Alors que Google et Facebook poursuivent avec un opérateur chinois et sans les licences nécessaires la construction de leur câble dans le Pacifique, Facebook seul entreprend une autre ligne alentour de l’Afrique. Celle-ci reliera les ports qui permettront aux multinationales d’exploiter les richesses du continent, mais ne jouera qu’un rôle marginal dans le développement d’économies toujours privées d’électricité.
De nombreuses industries et sociétés de service sont en train de faire faillite ou de se redimensionner à cause du confinement et de la crise qui s’ensuit. Certaines, par contre, ont tiré profit de tout cela. Facebook, Google (propriétaire de YouTube), Microsoft, Apple et Amazon —écrit The New York Times— «sont en train de faire agressivement de nouveaux paris, car la pandémie du coronavirus en a fait des services quasiment essentiels».
Tous ces Tech Giants (Géants de la technologie) sont états-uniens. Facebook —défini non plus comme un Social Networkmais comme un Écosystème, dont font partie aussi WhatsApp, Instagram et Messenger— a dépassé les 3 milliards d’utilisateurs mensuels. On ne s’étonnera donc pas si, en pleine crise du coronavirus, Facebook lance le projet d’un des plus grands réseaux de câbles sous-marins, le 2Africa : long de 37 000 km (presque la plus grande circonférence de la Terre), il encerclera tout le continent africain, en le reliant au nord à l’Europe et à l’est au Moyen-Orient. Les pays interconnectés seront au départ 23. Partant de Grande-Bretagne, le réseau reliera le Portugal avant de commencer son cercle autour de l’Afrique à travers le Sénégal, la Côte d’Ivoire, le Ghana, le Nigéria, le Gabon, la République du Congo, la République démocratique du Congo, l’Afrique du Sud, le Mozambique, Madagascar, la Tanzanie, le Kenya, la Somalie, Djibouti, le Soudan et l’Égypte.

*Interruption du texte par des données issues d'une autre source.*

One subsystem of MAGs_co_8030 (ParkinsonLab/ChickenGIT_modeling), a genome-scale metabolic model of an organism or community that the file does not name: 3 reactions and 2 genes.

1. N6-(1,2-dicarboxyethyl)AMP AMP-lyase (fumarate-forming), EC 4.3.2.2
   Adenylosuccinate ⇌ AMP + Fumarate  (cytosol)
   Genes: MAGs_co_8030_fna4_31489_32778

2. 1-(5'-Phosphoribosyl)-5-amino-4-(N-succinocarboxamide)-imidazole AMP-lyase, EC 4.3.2.2
   SAICAR ⇌ H+ + Fumarate + AICAR  (cytosol)
   Genes: MAGs_co_8030_fna4_31489_32778

3. 1-(5-Phosphoribosyl)-5-amino-4-carboxyimidazole:L-aspartate ligase (ADP-forming), EC 6.3.2.6
   ATP + L-Aspartate + 5'-Phosphoribosyl-4-carboxy-5-aminoimidazole → H+ + ADP + Phosphate + SAICAR  (cytosol)
   Genes: MAGs_co_8030_fna118_3783_3136

Genes: MAGs_co_8030_fna4_31489_32778, MAGs_co_8030_fna118_3783_3136

Subsystem: IMPSYN-HIGH-HCO3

Dans ce dernier tronçon, le réseau sera relié à Oman et à l’Arabie Saoudite. Puis, à travers la Méditerranée, il arrivera en Italie et de là en France et en Espagne.
Ce réseau à grande capacité —explique Facebook— constituera «le pilier d’une énorme expansion d’Internet en Afrique: les économies fleurissent quand on a un Internet largement accessible pour les entreprises. Le réseau permettra à des centaines de millions de personnes d’accéder à la large-bande jusqu’à la 5G». Voilà, en somme, la motivation officielle du projet. Une seule donnée suffit à en douter : en Afrique Sub-saharienne environ 600 millions de personnes, équivalant à plus de la moitié de la population, n’ont pas accès à l’électricité.

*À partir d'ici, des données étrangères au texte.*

568. glucose-6-phosphate 1-dehydrogenase
   D-Glucose_6-phosphate + NADP → D-Glucono-1,5-lactone_6-phosphate + H + NADPH  (no Compartment)

569. 6-Phospho-D-glucono-1,5-lactone lactonohydrolase
   D-Glucono-1,5-lactone_6-phosphate + H2O → 6-Phospho-D-gluconate  (no Compartment)

570. 6-phospho-beta-glucosidase
   H2O + Salicin_6-phosphate ⇌ 2-(Hydroxymethyl)phenol + D-Glucose_6-phosphate  (no Compartment)

571. sucrose-6-phosphatehydrolase
   H2O + Sucrose_6-phosphate ⇌ D-Fructose + D-Glucose_6-phosphate  (no Compartment)

572. sorbitoldehydrogenase
   D-Sorbitol + NAD ⇌ D-Fructose + H + NADH  (no Compartment)

573. aldehydedehydrogenase
   D-Glucuronolactone + 2 H2O + NAD ⇌ D-Glucarate + H + NADH  (no Compartment)

574. acetoinreductase
   Diacetyl + H + NADH → NAD + (R)-Acetoin  (no Compartment)

575. phosphomannomutase
   D-Mannose_6-phosphate ⇌ D-Mannose_1-phosphate  (no Compartment)

576. R0308
   D-Ribitol + NAD ⇌ D-Ribulose + H + NADH  (no Compartment)

577. capsularpolysaccharidesynthesisenzymeCap8O
   H2O + 2 NAD + dTDPglucose → 2 H + 2 NADH + dTDP-D-glucuronate  (no Compartment)

578. capsularpolysaccharidesynthesisenzymeCap8O
   H2O + 2 NADP + dTDPglucose → 2 H + 2 NADPH + dTDP-D-glucuronate  (no Compartment)

579. putative UDP-glucose4-epimerase(gale-1)
   dTDPglucose ⇌ dTDPgalactose  (no Compartment)

580. trehalose-6-phosphatehydrolase
   H2O + alpha,alpha'-Trehalose_6-phosphate → D-Glucose + D-Glucose_6-phosphate  (no Compartment)

581. 6-phospho-beta-galactosidase
   H2O + Lactose_6-phosphate ⇌ D-Galactose_6-phosphate + D-Glucose  (no Compartment)

582. galactose-6-phosphateisomerase
   D-Galactose_6-phosphate ⇌ D-Tagatose_6-phosphate  (no Compartment)

583. alpha-glucosidase
   H2O + Maltose → 2 D-Glucose  (no Compartment)

584. putative myo-Inositol 4-phosphate phosphohydrolase
   H2O + myo-Inositol_4-phosphate → Orthophosphate + myo-Inositol  (no Compartment)

585. putative N-acylglucosamine-6-phosphate2-epimerase
   N-Acetyl-D-glucosamine_6-phosphate ⇌ N-Acetyl-D-mannosamine_6-phosphate  (no Compartment)

586. sucrose-6-phosphatehydrolase
   H2O + Raffinose → D-Fructose + Melibiose  (no Compartment)

587. alpha-glucosidase
   H2O + Melibiose → D-Galactose + D-Glucose  (no Compartment)

588. capsularpolysaccharidesynthesisenzymeCap8O
   H + NADH + Sorbose_1-phosphate → D-Sorbitol_6-phosphate + NAD  (no Compartment)

589. capsularpolysaccharidesynthesisenzymeCap8O
   H + NADPH + Sorbose_1-phosphate → D-Sorbitol_6-phosphate + NADP  (no Compartment)

590. sucrose-6-phosphatehydrolase
   H2O + Stachyose → D-Fructose + D-Gal alpha 1->6D-Gal alpha 1->6D-Glucose  (no Compartment)

591. sucrose-6-phosphatehydrolase, alpha-glucosidase
   H2O + Sucrose → D-Fructose + D-Glucose  (no Compartment)

592. polypeptide deformylase
   H2O + N-Formyl-L-methionine → Formate + L-Methionine  (no Compartment)

593. catalase
   2 H2O2 → 2 H2O + Oxygen  (no Compartment)

594. catalase
   H2O2 + Methanol → Formaldehyde + 2 H2O  (no Compartment)

595. manganese-dependent inorganic pyrophosphatase
   H2O + Pyrophosphate → 2 Orthophosphate  (no Compartment)

596. N-acetylmuramoyl-L-alanine amidase / mannosyl-glycoprotein endo-beta-N-acetylglucosaminidase
   H2O + N-Acetylmuramoyl-Ala → L-Alanine + N-Acetyl-D-muramoate  (no Compartment)

597. cardiolipinsynthetase homolog
   CMP-2-aminoethylphosphonate + N-Hexadecanoylsphingosine → CMP + Ceramide_2-aminoethylphosphonate  (no Compartment)

598. capsularpolysaccharidesynthesisenzymeCap8O
   3alpha,7alpha,12alpha,24-Tetrahydroxy-5beta-cholestanoyl-CoA + NAD → 3alpha,7alpha,12alpha-Trihydroxy-5beta-24-oxocholestanoyl-CoA + H + NADH  (no Compartment)

599. acetyl-CoAacetyltransferase homologue
   3alpha,7alpha,12alpha-Trihydroxy-5beta-24-oxocholestanoyl-CoA + CoA → Choloyl-CoA + Propanoyl-CoA  (no Compartment)

600. capsularpolysaccharidesynthesisenzymeCap8O
   3alpha,7alpha,12alpha,24-Tetrahydroxy-5beta-cholestanoyl-CoA + NADP → 3alpha,7alpha,12alpha-Trihydroxy-5beta-24-oxocholestanoyl-CoA + H + NADPH  (no Compartment)

601. capsularpolysaccharidesynthesisenzymeCap8O
   3alpha,7alpha,24-Trihydroxy-5beta-cholestanoyl-CoA + NAD → 3alpha,7alpha-Dihydroxy-5beta-24-oxocholestanoyl-CoA + H + NADH  (no Compartment)

602. acetyl-CoAacetyltransferase homologue
   3alpha,7alpha-Dihydroxy-5beta-24-oxocholestanoyl-CoA + CoA → Chenodeoxyglycocholoyl-CoA + Propanoyl-CoA  (no Compartment)

603. capsularpolysaccharidesynthesisenzymeCap8O
   3alpha,7alpha,24-Trihydroxy-5beta-cholestanoyl-CoA + NADP → 3alpha,7alpha-Dihydroxy-5beta-24-oxocholestanoyl-CoA + H + NADPH  (no Compartment)

604. glycerolkinase
   ATP + Glycerol → ADP + sn-Glycerol_3-phosphate  (no Compartment)

605. acetyl-CoAacetyltransferase homologue
   3alpha,7alpha-Dihydroxy-5beta-cholestanoyl-CoA + CoA → Chenodeoxycholoyl-CoA + Propanoyl-CoA  (no Compartment)

606. capsularpolysaccharidesynthesisenzymeCap8O
   H + NADH + O-Alkylglycerone_phosphate → 1-Alkyl-sn-glycero-3-phosphate + NAD  (no Compartment)

607. capsularpolysaccharidesynthesisenzymeCap8O
   H + NADPH + O-Alkylglycerone_phosphate → 1-Alkyl-sn-glycero-3-phosphate + NADP  (no Compartment)

608. glycerophosphoryldiesterphosphodiesterase
   H2O + sn-Glycero-3-phosphoethanolamine → Ethanolamine + sn-Glycerol_3-phosphate  (no Compartment)

609. triacylglycerollipaseprecursor
   H2O + Trihexadecanoylglycerol → 1,2-Dihexadecanoyl-sn-glycerol + Hexadecanoate  (no Compartment)

610. O-succinylbenzoicacid--CoAligase
   2-Succinylbenzoate + ATP + CoA → 2-Succinylbenzoyl-CoA + AMP + Pyrophosphate  (no Compartment)

611. naphthoatesynthase
   2-Succinylbenzoyl-CoA ⇌ 1,4-Dihydroxy-2-naphthoate + CoA  (no Compartment)

612. phosphomethylpyrimidinekinase
   4-Amino-2-methyl-5-phosphomethylpyrimidine + ATP → 2-Methyl-4-amino-5-hydroxymethylpyrimidine_diphosphate + ADP  (no Compartment)

613. thiaminephosphate synthase
   2-Methyl-4-amino-5-hydroxymethylpyrimidine_diphosphate + 4-Methyl-5-(2-phosphoethyl)-thiazole → Pyrophosphate + Thiamin_monophosphate  (no Compartment)

614. hydroxyethylthiazolekinase
   5-(2-Hydroxyethyl)-4-methylthiazole + ATP → 4-Methyl-5-(2-phosphoethyl)-thiazole + ADP  (no Compartment)

615. hypothetical protein,simialrto6-carboxyhexanoate--CoAligase
   6-Carboxyhexanoate + ATP + CoA → 6-Carboxyhexanoyl-CoA + AMP + Pyrophosphate  (no Compartment)

616. pantothenate kinase
   ATP + N-((R)-Pantothenoyl)-L-cysteine → ADP + (R)-4'-Phosphopantothenoyl-L-cysteine  (no Compartment)

617. probable inorganicpolyphosphate/ATP-NADkinase
   ATP + NAD → ADP + NADP  (no Compartment)

618. putative nicotinate-nucleotideadenylyltransferase
   ATP + Nicotinamide_D-ribonucleotide ⇌ NAD + Pyrophosphate  (no Compartment)

619. pantothenate kinase
   ATP + Pantetheine → ADP + Pantetheine_4'-phosphate  (no Compartment)

620. GTPcyclohydrolaseII/3,4-dihydroxy-2-butanone4-phosphatesynthase
   GTP + 3 H2O → 2,5-Diamino-6-hydroxy-4-(5'-phosphoribosylamino)-pyrimidine + Formate + Pyrophosphate  (no Compartment)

À quoi servira alors le réseau à large-bande? À relier plus étroitement aux maisons mères des multinationales ces élites africaines qui en représentent les intérêts dans les pays les plus riches en matières premières, alors que monte la confrontation avec la Chine qui est en train de renforcer sa présence économique en Afrique.

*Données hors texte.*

437897.0 (lanl/friendlyNets): Fatty acid biosynthesis
Organism: Megamonas funiformis
23 reactions and 7 genes.
The model file names no subsystems; reactions are grouped by the subsystem or pathway that their identifiers have in BiGG, VMH, KEGG or MetaCyc.

1. (3R)-3-Hydroxybutanoyl-[acyl-carrier-protein] hydro-lyase, EC 2.3.1.85, 2.3.1.86, 4.2.1.58
   (R)-3-Hydroxyoctanoyl-[acyl-carrier protein] <-> (2E)-Octenoyl-[acp] + H2O  (cytosol)
   Genes: QIB60794.1

2. (3R)-3-Hydroxybutanoyl-[acyl-carrier-protein] hydro-lyase, EC 4.2.1.58
   (R)-3-Hydroxybutanoyl-[acyl-carrier protein] <-> But-2-enoyl-[acyl-carrier protein] + H2O  (cytosol)
   Genes: QIB60794.1

3. (3R)-3-Hydroxypalmitoyl-[acyl-carrier-protein] hydro-lyase, EC 2.3.1.85, 2.3.1.86, 4.2.1.59
   HMA <-> (2E)-Tetradecenoyl-[acp] + H2O  (cytosol)
   Genes: QIB60794.1

4. (3R)-3-Hydroxypalmitoyl-[acyl-carrier-protein]:NADP+ oxidoreductase, EC 1.1.1.100, 2.3.1.85, 2.3.1.86
   R-3-hydroxypalmitoyl-acyl-carrierprotein- + NADP <-> 3-oxohexadecanoyl-acp + NADPH  (cytosol)
   Genes: QIB59407.1

5. (3R)-3-Hydroxydodecanoyl-[acyl-carrier-protein]:NADP+ oxidoreductase, EC 1.1.1.100, 2.3.1.85, 2.3.1.86
   D-3-Hydroxydodecanoyl-[acp] + NADP <-> NADPH + 3-oxododecanoyl-acp  (cytosol)
   Genes: QIB59407.1

6. (3R)-3-Hydroxydecanoyl-[acyl-carrier-protein]:NADP+ oxidoreductase, EC 1.1.1.100, 2.3.1.85, 2.3.1.86
   (R)-3-Hydroxydecanoyl-[acyl-carrier protein] + NADP <-> 3-oxodecanoyl-acp + NADPH + H+  (cytosol)
   Genes: QIB59407.1

7. (3R)-3-Hydroxyhexanoyl-[acyl-carrier-protein]:NADP+ oxidoreductase, EC 1.1.1.100, 2.3.1.85, 2.3.1.86
   D-3-Hydroxyhexanoyl-[acp] + NADP <-> NADPH + 3-Oxohexanoyl-[acp]  (cytosol)
   Genes: QIB59407.1

8. (3R)-3-Hydroxybutanoyl-[acyl-carrier-protein] hydro-lyase, EC 2.3.1.85, 2.3.1.86, 4.2.1.58
   D-3-Hydroxyhexanoyl-[acp] <-> (2E)-Hexenoyl-[acp] + H2O  (cytosol)
   Genes: QIB60794.1

9. (3R)-3-Hydroxybutanoyl-[acyl-carrier protein]:NADP+ oxidoreductase, EC 1.1.1.100, 2.3.1.85, 2.3.1.86
   NADP + (R)-3-Hydroxybutanoyl-[acyl-carrier protein] <-> NADPH + Acetoacetyl-ACP  (cytosol)
   Genes: QIB59407.1

10. (3R)-3-Hydroxytetradecanoyl-[acyl-carrier-protein]:NADP+ oxidoreductase, EC 1.1.1.100, 2.3.1.85, 2.3.1.86
   NADP + HMA <-> NADPH + 3-oxotetradecanoyl-acp  (cytosol)
   Genes: QIB59407.1

11. (3R)-3-Hydroxybutanoyl-[acyl-carrier-protein] hydro-lyase, EC 2.3.1.85, 2.3.1.86, 4.2.1.58
   D-3-Hydroxydodecanoyl-[acp] <-> (2E)-Dodecenoyl-[acp] + H2O  (cytosol)
   Genes: QIB60794.1

12. Acetyl-CoA:carbon-dioxide ligase (ADP-forming), EC 6.4.1.2
   ATP + Acetyl-CoA + H2CO3 -> ADP + Phosphate + H+ + Malonyl-CoA  (cytosol)
   Genes: QIB60662.1

13. Malonyl-CoA:[acyl-carrier-protein] S-malonyltransferase, EC 2.3.1.39, 2.3.1.85, 2.3.1.86
   Malonyl-CoA + H+ + ACP <-> CoA + Malonyl-acyl-carrierprotein-  (cytosol)
   Genes: QIB59406.1 or QIB59408.1

14. butyryl-[acyl-carrier protein]:malonyl-[acyl-carrier-protein] C-acyltransferase (decarboxylating), EC 2.3.1.179, 2.3.1.180, 2.3.1.41
   Butyryl-ACP + Malonyl-acyl-carrierprotein- -> 3-Oxohexanoyl-[acp] + CO2 + ACP  (cytosol)
   Genes: QIB59410.1

15. acetyl-CoA:[acyl-carrier-protein] S-acetyltransferase, EC 2.3.1.179, 2.3.1.180, 2.3.1.38
   Acetyl-CoA + ACP <-> CoA + Acetyl-ACP  (cytosol)
   Genes: QIB59408.1

16. Acyl-[acyl-carrier-protein]:malonyl-[acyl-carrier-protein] C-acyltransferase (decarboxylating), EC 2.3.1.179, 2.3.1.180, 2.3.1.41
   Acetyl-ACP + Malonyl-acyl-carrierprotein- -> CO2 + Acetoacetyl-ACP + ACP  (cytosol)
   Genes: QIB59410.1

17. hexanoyl-[acyl-carrier protein]:malonyl-[acyl-carrier-protein] C-acyltransferase (decarboxylating), EC 2.3.1.179, 2.3.1.180, 2.3.1.41
   Hexanoyl-ACP + H+ + Malonyl-acyl-carrierprotein- -> 3-oxooctanoyl-acp + CO2 + ACP  (cytosol)
   Genes: QIB59410.1

18. (3R)-3-Hydroxyoctanoyl-[acyl-carrier-protein]:NADP+ oxidoreductase, EC 1.1.1.100, 2.3.1.85, 2.3.1.86
   NADP + (R)-3-Hydroxyoctanoyl-[acyl-carrier protein] <-> NADPH + H+ + 3-oxooctanoyl-acp  (cytosol)
   Genes: QIB59407.1

19. FabH, EC 2.3.1.180
   Acetyl-CoA + Malonyl-acyl-carrierprotein- -> Acetoacetyl-ACP + CoA + CO2  (cytosol)
   Genes: QIB59404.1

20. Decanoyl-[acyl-carrier protein]:malonyl-[acyl-carrier-protein] C-acyltransferase (decarboxylating), EC 2.3.1.179, 2.3.1.180, 2.3.1.41
   Decanoyl-ACP + Malonyl-acyl-carrierprotein- -> 3-oxododecanoyl-acp + CO2 + ACP  (cytosol)
   Genes: QIB59410.1

21. dodecanoyl-[acyl-carrier-protein]:malonyl-[acyl-carrier-protein] C-acyltransferase (decarboxylating), EC 2.3.1.179, 2.3.1.180, 2.3.1.41
   Dodecanoyl-ACP + Malonyl-acyl-carrierprotein- -> 3-oxotetradecanoyl-acp + CO2 + ACP  (cytosol)
   Genes: QIB59410.1

22. Tetradecanoyl-[acyl-carrier protein]:malonyl-[acyl-carrier-protein] C-acyltransferase (decarboxylating), EC 2.3.1.179, 2.3.1.180, 2.3.1.41
   Myristoyl-ACP + Malonyl-acyl-carrierprotein- -> CO2 + 3-oxohexadecanoyl-acp + ACP  (cytosol)
   Genes: QIB59410.1

23. Octanoyl-[acyl-carrier protein]:malonyl-[acyl-carrier-protein] C-acyltransferase (decarboxylating), EC 2.3.1.179, 2.3.1.180, 2.3.1.41
   Octanoyl-ACP + Malonyl-acyl-carrierprotein- -> CO2 + 3-oxodecanoyl-acp + ACP  (cytosol)
   Genes: QIB59410.1

Genes: QIB60794.1, QIB59410.1, QIB59404.1, QIB59407.1, QIB59406.1, QIB59408.1, QIB60662.1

Le réseau servira aussi à d’autres objectifs. Il y a deux ans, en mai 2018, Facebook a établi un partenariat avec l’Atlantic Council(Conseil Atlantique), influente «organisation non partisane», dont le siège est à Washington, qui «fait la promotion du leadership et de l’engagement US dans le monde, avec ses alliés». L’objectif spécifique du partenariat est de garantir «l’utilisation correcte de Facebook dans les élections dans le monde entier, en surveillant la désinformation et l’interférence étrangère, en aidant à éduquer les citoyens et la société civile». Ce qu’est la fiabilité de l’Atlantic Council, particulièrement actif en Afrique, se déduit de la liste officielle des donateurs qui le financent: le Pentagone et l’Otan, Lockheed Martin et d’autres industries guerrières (y compris l’italien Leonardo), ExxonMobil et d’autres multinationales, Bank of America et d’autres groupes financiers, les Fondations de Rockefeller et Soros.
Le réseau, qui reliera 16 pays africains à 5 alliés européens de l’Otan sous commandement US et à 2 alliés US au Moyen-Orient, pourra jouer un rôle non seulement économique, mais politique et stratégique.
Le «Laboratoire de recherche digitale juridique» de l’Atlantic Council, à travers Facebook, pourra communiquer chaque jour aux médias et aux personnalités politiques africains quelles informations sont «fausses» et quelles autres sont «vraies». Les informations personnelles et les systèmes de traçage de Facebook pourront être utilisés pour contrôler et frapper les mouvements d’opposition. La large-bande, y compris en 5G, pourra être utilisée par les forces spéciales US et d’autres dans leurs opérations en Afrique.
En annonçant le projet, Facebook souligne que l’Afrique est « le continent le moins connecté » et que le problème sera résolu par ses 37 000 km de câbles. Ils pourront être utilisés, cependant, comme version moderne des vieilles chaînes coloniales.